### [Your task]
Search the listing below for the line containing "Evidence: PMID 6806320, 19880533". From there through the line containing "Evidence: PMID 21749716", transcribe every line exactly, both ends included.

### [Dataset extract]
+---+

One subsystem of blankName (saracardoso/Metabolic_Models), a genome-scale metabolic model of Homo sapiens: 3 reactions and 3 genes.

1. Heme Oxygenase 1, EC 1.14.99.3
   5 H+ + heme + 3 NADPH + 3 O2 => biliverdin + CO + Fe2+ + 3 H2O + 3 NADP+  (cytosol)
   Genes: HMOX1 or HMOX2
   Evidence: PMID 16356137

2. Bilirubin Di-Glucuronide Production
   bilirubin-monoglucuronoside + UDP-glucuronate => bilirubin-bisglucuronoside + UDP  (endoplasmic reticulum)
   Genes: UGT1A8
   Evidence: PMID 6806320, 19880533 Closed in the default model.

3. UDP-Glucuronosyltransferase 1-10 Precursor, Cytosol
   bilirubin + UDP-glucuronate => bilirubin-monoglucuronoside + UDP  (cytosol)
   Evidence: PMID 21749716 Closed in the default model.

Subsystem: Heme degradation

+---+

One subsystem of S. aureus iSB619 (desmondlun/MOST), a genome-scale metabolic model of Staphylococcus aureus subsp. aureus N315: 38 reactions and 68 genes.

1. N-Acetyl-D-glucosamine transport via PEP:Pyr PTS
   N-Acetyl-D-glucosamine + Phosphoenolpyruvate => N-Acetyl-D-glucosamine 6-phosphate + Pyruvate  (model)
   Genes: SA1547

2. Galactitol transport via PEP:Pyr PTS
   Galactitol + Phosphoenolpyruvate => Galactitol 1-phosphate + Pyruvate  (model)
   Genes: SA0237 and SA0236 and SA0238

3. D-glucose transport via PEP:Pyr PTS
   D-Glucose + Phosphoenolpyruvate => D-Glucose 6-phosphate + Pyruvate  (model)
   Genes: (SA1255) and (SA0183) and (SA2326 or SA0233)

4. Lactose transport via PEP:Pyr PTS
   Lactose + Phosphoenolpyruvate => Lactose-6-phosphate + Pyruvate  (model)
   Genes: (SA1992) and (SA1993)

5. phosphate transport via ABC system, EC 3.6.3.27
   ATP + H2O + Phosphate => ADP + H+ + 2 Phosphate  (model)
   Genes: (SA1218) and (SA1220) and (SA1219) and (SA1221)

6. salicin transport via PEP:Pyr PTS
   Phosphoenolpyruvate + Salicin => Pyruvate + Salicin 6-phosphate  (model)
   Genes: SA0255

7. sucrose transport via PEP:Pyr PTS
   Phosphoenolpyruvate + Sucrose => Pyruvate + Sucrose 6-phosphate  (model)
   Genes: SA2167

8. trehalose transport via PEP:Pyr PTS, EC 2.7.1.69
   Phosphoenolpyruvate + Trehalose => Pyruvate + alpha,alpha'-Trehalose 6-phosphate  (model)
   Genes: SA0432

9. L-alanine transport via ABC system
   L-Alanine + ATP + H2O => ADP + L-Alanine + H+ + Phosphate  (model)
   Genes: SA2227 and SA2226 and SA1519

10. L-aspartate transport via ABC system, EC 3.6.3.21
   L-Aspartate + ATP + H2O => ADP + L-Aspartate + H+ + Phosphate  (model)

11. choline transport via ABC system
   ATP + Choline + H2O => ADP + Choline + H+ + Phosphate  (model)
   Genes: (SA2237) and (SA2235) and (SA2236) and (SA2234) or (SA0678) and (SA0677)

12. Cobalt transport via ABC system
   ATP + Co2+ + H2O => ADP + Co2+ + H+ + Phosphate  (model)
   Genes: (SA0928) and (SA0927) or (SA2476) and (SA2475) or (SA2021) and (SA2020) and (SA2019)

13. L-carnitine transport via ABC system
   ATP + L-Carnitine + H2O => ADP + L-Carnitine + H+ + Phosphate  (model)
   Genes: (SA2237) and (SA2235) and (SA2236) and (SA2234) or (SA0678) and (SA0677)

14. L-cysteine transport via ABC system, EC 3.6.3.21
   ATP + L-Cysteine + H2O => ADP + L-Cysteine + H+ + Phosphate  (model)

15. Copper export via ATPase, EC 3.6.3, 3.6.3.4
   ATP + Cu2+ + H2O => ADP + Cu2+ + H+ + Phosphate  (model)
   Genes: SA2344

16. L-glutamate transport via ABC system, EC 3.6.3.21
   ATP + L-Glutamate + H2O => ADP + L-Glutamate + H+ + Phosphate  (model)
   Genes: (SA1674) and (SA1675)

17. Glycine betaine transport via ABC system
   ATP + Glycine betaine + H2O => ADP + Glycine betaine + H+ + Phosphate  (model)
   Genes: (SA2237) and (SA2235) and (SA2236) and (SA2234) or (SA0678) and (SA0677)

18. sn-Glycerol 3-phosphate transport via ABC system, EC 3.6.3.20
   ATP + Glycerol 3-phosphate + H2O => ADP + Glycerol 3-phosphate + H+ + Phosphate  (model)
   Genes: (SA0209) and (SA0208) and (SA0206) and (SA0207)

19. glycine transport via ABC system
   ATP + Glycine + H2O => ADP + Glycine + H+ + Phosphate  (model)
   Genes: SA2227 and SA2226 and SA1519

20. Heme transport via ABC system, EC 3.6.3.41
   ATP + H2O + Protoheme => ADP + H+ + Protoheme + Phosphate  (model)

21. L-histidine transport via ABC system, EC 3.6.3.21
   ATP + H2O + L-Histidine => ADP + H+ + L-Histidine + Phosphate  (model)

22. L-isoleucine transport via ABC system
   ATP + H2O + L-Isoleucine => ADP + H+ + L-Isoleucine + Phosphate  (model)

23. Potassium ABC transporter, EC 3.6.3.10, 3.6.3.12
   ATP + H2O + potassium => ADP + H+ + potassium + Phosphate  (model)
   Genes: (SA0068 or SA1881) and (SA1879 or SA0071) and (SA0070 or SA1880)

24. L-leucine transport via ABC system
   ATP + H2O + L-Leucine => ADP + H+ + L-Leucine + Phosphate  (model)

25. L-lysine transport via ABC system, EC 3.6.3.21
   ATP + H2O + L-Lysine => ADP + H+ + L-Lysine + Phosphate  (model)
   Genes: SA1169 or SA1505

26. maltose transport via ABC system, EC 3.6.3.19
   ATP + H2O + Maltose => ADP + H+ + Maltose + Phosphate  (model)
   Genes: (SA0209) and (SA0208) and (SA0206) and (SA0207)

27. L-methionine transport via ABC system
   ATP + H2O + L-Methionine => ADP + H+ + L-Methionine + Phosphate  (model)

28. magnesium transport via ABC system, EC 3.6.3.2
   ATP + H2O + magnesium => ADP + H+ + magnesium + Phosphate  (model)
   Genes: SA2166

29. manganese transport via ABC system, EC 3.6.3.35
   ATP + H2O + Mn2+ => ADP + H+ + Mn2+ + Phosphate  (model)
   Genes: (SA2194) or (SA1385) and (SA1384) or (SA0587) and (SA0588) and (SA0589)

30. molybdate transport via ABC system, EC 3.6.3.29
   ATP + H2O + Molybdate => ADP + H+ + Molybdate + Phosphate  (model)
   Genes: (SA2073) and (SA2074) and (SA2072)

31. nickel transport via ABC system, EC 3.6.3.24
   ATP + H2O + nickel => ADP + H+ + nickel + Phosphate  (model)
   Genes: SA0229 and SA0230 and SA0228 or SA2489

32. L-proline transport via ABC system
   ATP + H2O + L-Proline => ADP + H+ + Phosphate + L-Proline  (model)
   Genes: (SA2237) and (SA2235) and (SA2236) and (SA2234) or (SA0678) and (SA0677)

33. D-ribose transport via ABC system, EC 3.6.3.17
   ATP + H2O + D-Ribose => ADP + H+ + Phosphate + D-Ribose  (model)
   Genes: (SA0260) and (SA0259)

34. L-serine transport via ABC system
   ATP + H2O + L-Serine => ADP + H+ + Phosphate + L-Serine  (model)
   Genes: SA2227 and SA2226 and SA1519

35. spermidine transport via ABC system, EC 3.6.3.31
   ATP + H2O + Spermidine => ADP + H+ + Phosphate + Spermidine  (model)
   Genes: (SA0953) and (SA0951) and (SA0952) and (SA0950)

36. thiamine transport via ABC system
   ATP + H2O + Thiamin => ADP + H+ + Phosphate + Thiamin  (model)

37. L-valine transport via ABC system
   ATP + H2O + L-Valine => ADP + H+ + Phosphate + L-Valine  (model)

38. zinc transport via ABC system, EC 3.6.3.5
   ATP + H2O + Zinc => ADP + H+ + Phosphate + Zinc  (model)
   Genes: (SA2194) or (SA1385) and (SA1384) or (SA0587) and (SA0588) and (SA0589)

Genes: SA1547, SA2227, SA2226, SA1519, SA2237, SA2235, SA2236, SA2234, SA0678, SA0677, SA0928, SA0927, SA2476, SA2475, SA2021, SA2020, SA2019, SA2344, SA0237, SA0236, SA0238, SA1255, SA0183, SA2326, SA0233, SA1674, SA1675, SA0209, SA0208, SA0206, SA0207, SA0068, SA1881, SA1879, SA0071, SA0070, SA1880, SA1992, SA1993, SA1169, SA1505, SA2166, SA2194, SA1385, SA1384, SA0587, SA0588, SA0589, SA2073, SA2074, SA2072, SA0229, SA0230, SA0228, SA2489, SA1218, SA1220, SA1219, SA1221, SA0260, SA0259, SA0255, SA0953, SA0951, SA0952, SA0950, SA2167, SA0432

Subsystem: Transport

+---+

### [Task result]
   Evidence: PMID 6806320, 19880533 Closed in the default model.

3. UDP-Glucuronosyltransferase 1-10 Precursor, Cytosol
   bilirubin + UDP-glucuronate => bilirubin-monoglucuronoside + UDP  (cytosol)
   Evidence: PMID 21749716 Closed in the default model.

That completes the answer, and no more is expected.